MIAMI COUNTY — Ohio’s new preschool vaccine law seeks to get children in daycare and preschool vaccinated against illnesses such as measles and whooping cough, before kindergarten.
The most-recent data available show that in 2013, less than 62 percent of Ohio children 19 to 35 months old had all the vaccines recommended by the federal Centers for Disease Control and Prevention. More Ohio toddlers — 86 percent — had the vaccine for measles, mumps and rubella than any other vaccine. The lowest coverage was for hepatitis A; fewer than half of the children had that vaccine.
The only states with worse coverage were Arkansas and Nevada. The national average was more than 70 percent.
Before passage of the requirement, Ohio was the only state without a vaccine-coverage law for children in day care or preschool. But before the law, most providers required proof of vaccination history under rules made by the Ohio Department of Job and Family Services.

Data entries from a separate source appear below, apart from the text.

- 2-methylbutanoyl-ACP,2-methylbutyryl-ACP + H+ + Malonyl-[acyl-carrier protein] → 4-methyl-3-oxo-hexanoyl-ACP + acyl carrier protein + CO2 in the cytoplasm. 4-methyl-3-oxo-hexanoyl-ACPmalonyl-[acyl-carrier-protein] C-acyltransferase (decarboxylating) (EC 2.3.1.41), encoded by ERR1203919.contigs.RAST.CDS.152 and ERR1203919.contigs.RAST.CDS.157.
- 4-methyl-3-oxo-hexanoyl-ACP + H+ + NADPH ⇌ 4-methyl-3-hydroxy-hexanoyl-ACP + NADP+ in the cytoplasm. 4-methyl-3-oxo-hexanoyl-ACPNADP+ oxidoreductase (EC 1.1.1.100), encoded by ERR1203919.contigs.RAST.CDS.2859 or ERR1203919.contigs.RAST.CDS.156 or ERR1203919.contigs.RAST.CDS.23 or ERR1203919.contigs.RAST.CDS.1779 or ERR1203919.contigs.RAST.CDS.2867.
- 4-methyl-3-hydroxy-hexanoyl-ACP → 4-methyl-trans-hex-2-enoyl-ACP + H2O in the cytoplasm. 4-methyl-3-hydroxy-hexanoyl-ACP hydro-lyase (EC 4.2.1.59), no gene assigned.
- 4-methyl-trans-hex-2-enoyl-ACP + H+ + NADPH → 4-methyl-hexanoyl-ACP + NADP+ in the cytoplasm. 4mthex2eACP[c][e]:nad[c]P+ oxidoreductase (A-specific) (EC 1.3.1.10), no gene assigned.
- 4-methyl-hexanoyl-ACP + H+ + Malonyl-[acyl-carrier protein] → 6-methyl-3-oxo-octanoyl-ACP + acyl carrier protein + CO2 in the cytoplasm. 4-methyl-hexanoyl-ACPmalonyl-[acyl-carrier-protein] C-acyltransferase (decarboxylating) (EC 2.3.1.41), encoded by ERR1203919.contigs.RAST.CDS.157 and ERR1203919.contigs.RAST.CDS.152.
- 6-methyl-3-oxo-octanoyl-ACP + H+ + NADPH ⇌ 6-methyl-3-hydroxy-octanoyl-ACP + NADP+ in the cytoplasm. 6-methyl-3-oxo-octanoyl-ACPNADP+ oxidoreductase (EC 1.1.1.100), encoded by ERR1203919.contigs.RAST.CDS.2859 or ERR1203919.contigs.RAST.CDS.156 or ERR1203919.contigs.RAST.CDS.23 or ERR1203919.contigs.RAST.CDS.1779 or ERR1203919.contigs.RAST.CDS.2867.
- 6-methyl-3-hydroxy-octanoyl-ACP → 6-methyl-trans-oct-2-enoyl-ACP + H2O in the cytoplasm. 6-methyl-3-hydroxy-octanoyl-ACP hydro-lyase (EC 4.2.1.59), no gene assigned.
- 6-methyl-trans-oct-2-enoyl-ACP + H+ + NADH → 6-methyl-octanoyl-ACP + NAD+ in the cytoplasm. 6-methyl-trans-oct-2-enoyl-ACPNAD+ oxidoreductase (A-specific) (EC 1.3.1.9), no gene assigned.
- 6-methyl-octanoyl-ACP + H+ + Malonyl-[acyl-carrier protein] → 8-methyl-3-oxo-decanoyl-ACP + acyl carrier protein + CO2 in the cytoplasm. 6-methyl-octanoyl-ACPmalonyl-[acyl-carrier-protein] C-acyltransferase (decarboxylating) (EC 2.3.1.41), encoded by ERR1203919.contigs.RAST.CDS.157 and ERR1203919.contigs.RAST.CDS.152.
- 8-methyl-3-oxo-decanoyl-ACP + H+ + NADPH ⇌ 8-methyl-3-hydroxy-decanoyl-ACP + NADP+ in the cytoplasm. 8-methyl-3-oxo-decanoyl-ACPNADP+ oxidoreductase (EC 1.1.1.100), encoded by ERR1203919.contigs.RAST.CDS.156 or ERR1203919.contigs.RAST.CDS.2859 or ERR1203919.contigs.RAST.CDS.23 or ERR1203919.contigs.RAST.CDS.2867 or ERR1203919.contigs.RAST.CDS.1779.
- 8-methyl-3-hydroxy-decanoyl-ACP → 8-methyl-trans-dec-2-enoyl-ACP + H2O in the cytoplasm. 8-methyl-3-hydroxy-decanoyl-ACP hydro-lyase (EC 4.2.1.59), no gene assigned.
- 8-methyl-trans-dec-2-enoyl-ACP + H+ + NADH → 8-methyl-decanoyl-ACP + NAD+ in the cytoplasm. 8-methyl-trans-dec-2-enoyl-ACPNAD+ oxidoreductase (A-specific) (EC 1.3.1.9), no gene assigned.
- 8-methyl-decanoyl-ACP + H+ + Malonyl-[acyl-carrier protein] → 10-methyl-3-oxo-dodecanoyl-ACP + acyl carrier protein + CO2 in the cytoplasm. 8-methyl-decanoyl-ACPmalonyl-[acyl-carrier-protein] C-acyltransferase (decarboxylating) (EC 2.3.1.41), encoded by ERR1203919.contigs.RAST.CDS.157 and ERR1203919.contigs.RAST.CDS.152.
- 10-methyl-3-oxo-dodecanoyl-ACP + H+ + NADPH ⇌ 10-methyl-3-hydroxy-dodecanoyl-ACP + NADP+ in the cytoplasm. 10-methyl-3-oxo-dodecanoyl-ACPNADP+ oxidoreductase (EC 1.1.1.100), encoded by ERR1203919.contigs.RAST.CDS.2859 or ERR1203919.contigs.RAST.CDS.156 or ERR1203919.contigs.RAST.CDS.23 or ERR1203919.contigs.RAST.CDS.2867 or ERR1203919.contigs.RAST.CDS.1779.
- 10-methyl-3-hydroxy-dodecanoyl-ACP → 10-methyl-trans-dodec-2-enoyl-ACP + H2O in the cytoplasm. 10-methyl-3-hydroxy-dodecanoyl-ACP hydro-lyase (EC 4.2.1.59), no gene assigned.
- 10-methyl-trans-dodec-2-enoyl-ACP + H+ + NADPH → 10-methyl-dodecanoyl-ACP + NADP+ in the cytoplasm. 10mtddec2eACP[c][e]:nad[c]P+ oxidoreductase (A-specific) (EC 1.3.1.10), no gene assigned.
- 10-methyl-dodecanoyl-ACP + H+ + Malonyl-[acyl-carrier protein] → 12-methyl-3-oxo-tetra-decanoyl-ACP + acyl carrier protein + CO2 in the cytoplasm. 10-methyl-dodecanoyl-ACPmalonyl-[acyl-carrier-protein] C-acyltransferase (decarboxylating) (EC 2.3.1.41), encoded by ERR1203919.contigs.RAST.CDS.157 and ERR1203919.contigs.RAST.CDS.152.
- 12-methyl-3-oxo-tetra-decanoyl-ACP + H+ + NADPH ⇌ 12-methyl-3-hydroxy-tetra-decanoyl-ACP + NADP+ in the cytoplasm. 12-methyl-3-oxo-tetra-decanoyl-ACPNADP+ oxidoreductase (EC 1.1.1.100), encoded by ERR1203919.contigs.RAST.CDS.1779 or ERR1203919.contigs.RAST.CDS.2867 or ERR1203919.contigs.RAST.CDS.23 or ERR1203919.contigs.RAST.CDS.2859 or ERR1203919.contigs.RAST.CDS.156.
- 12-methyl-3-hydroxy-tetra-decanoyl-ACP → 12-methyl-trans-tetra-dec-2-enoyl-ACP + H2O in the cytoplasm. 12-methyl-3-hydroxy-tetra-decanoyl-ACP hydro-lyase (EC 4.2.1.59), no gene assigned.
- 12-methyl-trans-tetra-dec-2-enoyl-ACP + H+ + NADH → 12-methyl-tetra-decanoyl-ACP + NAD+ in the cytoplasm. 12-methyl-trans-tetra-dec-2-enoyl-ACPNAD+ oxidoreductase (A-specific) (EC 1.3.1.9), no gene assigned.
- 12-methyl-tetra-decanoyl-ACP + H+ + Malonyl-[acyl-carrier protein] → 14-methyl-3-oxo-hexa-decanoyl-ACP + acyl carrier protein + CO2 in the cytoplasm. 12-methyl-tetra-decanoyl-ACPmalonyl-[acyl-carrier-protein] C-acyltransferase (decarboxylating) (EC 2.3.1.41), encoded by ERR1203919.contigs.RAST.CDS.157 and ERR1203919.contigs.RAST.CDS.152.
Biosynthesis of vancomycin group antibiotics - Phormidium yuhuli
KEGG pathway pyh01055
Organism: Phormidium yuhuli (Prokaryotes > Bacteria > Cyanobacteriota > Phormidium)
Only part of this genome's gene assignments is listed here.
Class: Metabolism > Metabolism of terpenoids and polyketides

[Reactions]
  dTDP-glucose => dTDP-4-oxo-6-deoxy-D-glucose. dTDP-glucose <=> dTDP-4-oxo-6-deoxy-D-glucose + H2O (R06513, EC 4.2.1.46). Catalysed by dTDP-glucose 4,6-dehydratase: rfbB (NEA10_08975).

The new law for children who go to day care or preschool has the potential to increase vaccine coverage among those kids even earlier, keeping them from spreading illnesses to one another and to family members, including vulnerable infant siblings and the elderly.
Similar to the school-age vaccine requirement, parents have a way to opt out if they object to vaccines, if their child has an allergy or other medical reason to forgo the shot.
Tammy Taylor, apediatrician with Upper Valley Family Care, said the majority of vaccines are given to children as infants, which is then followed by the Kindergarten shots that are typically given when the child is six. However, Taylor said she and the pediatricians prefer to give the child kindergarten shots at age four, and then give the seventh-grade shots at age 11.
“It’s usually easier (vaccinations) on the kid when they’re younger,” she said. “They aren’t as nervous about them at four as they are at six or not as worried about them at 11 as they are at 13. Most of the kids go to preschool so there’s a lot of exposure to other kids.”
She explained the parents who opt out of vaccines typically fear vaccines having a link to autism. However, the study that purported to have found the vaccine-autism link had falsified information and has since been disproven.
“Parents are still concerned about Thimerosal in vaccines, although what they don’t realize is that we’ve had that in vaccines for years and years and years,” Taylor said. “The amounts in vaccines are small, and what they don’t realize is that babies who are breast fed get more Thimerosal in milk than in all shots combined. If there was an association of Thimerosal causing autism, we’d see more autism in breast babies and we don’t.”
Taylor also said the local reactions to vaccines, which can include fever or swelling around the site of the injection, are often confused with allergic reactions, and that most children do not actually have allergies to vaccines.
“Most of the time when parents say they had an allergic reaction that is what they’re meaning,” she said.
Overall, Taylor’s recommendation was that children needed to get vaccinated closer to preschool age, and pediatricians need to take on a more proactive role to educate parents and society on the benefits of vaccines.
“There’s a lot of media attention and you can go everyday on Facebook and see these scary horror stories about vaccines and all the harm they can cause,” she said. “I don’t think that our government or even the American Academy of Pediatrics does a very good job at counteracting those arguments. Overall, I think we can do a better job about educating over the diseases and why we can do a better job of preventing them with vaccines.”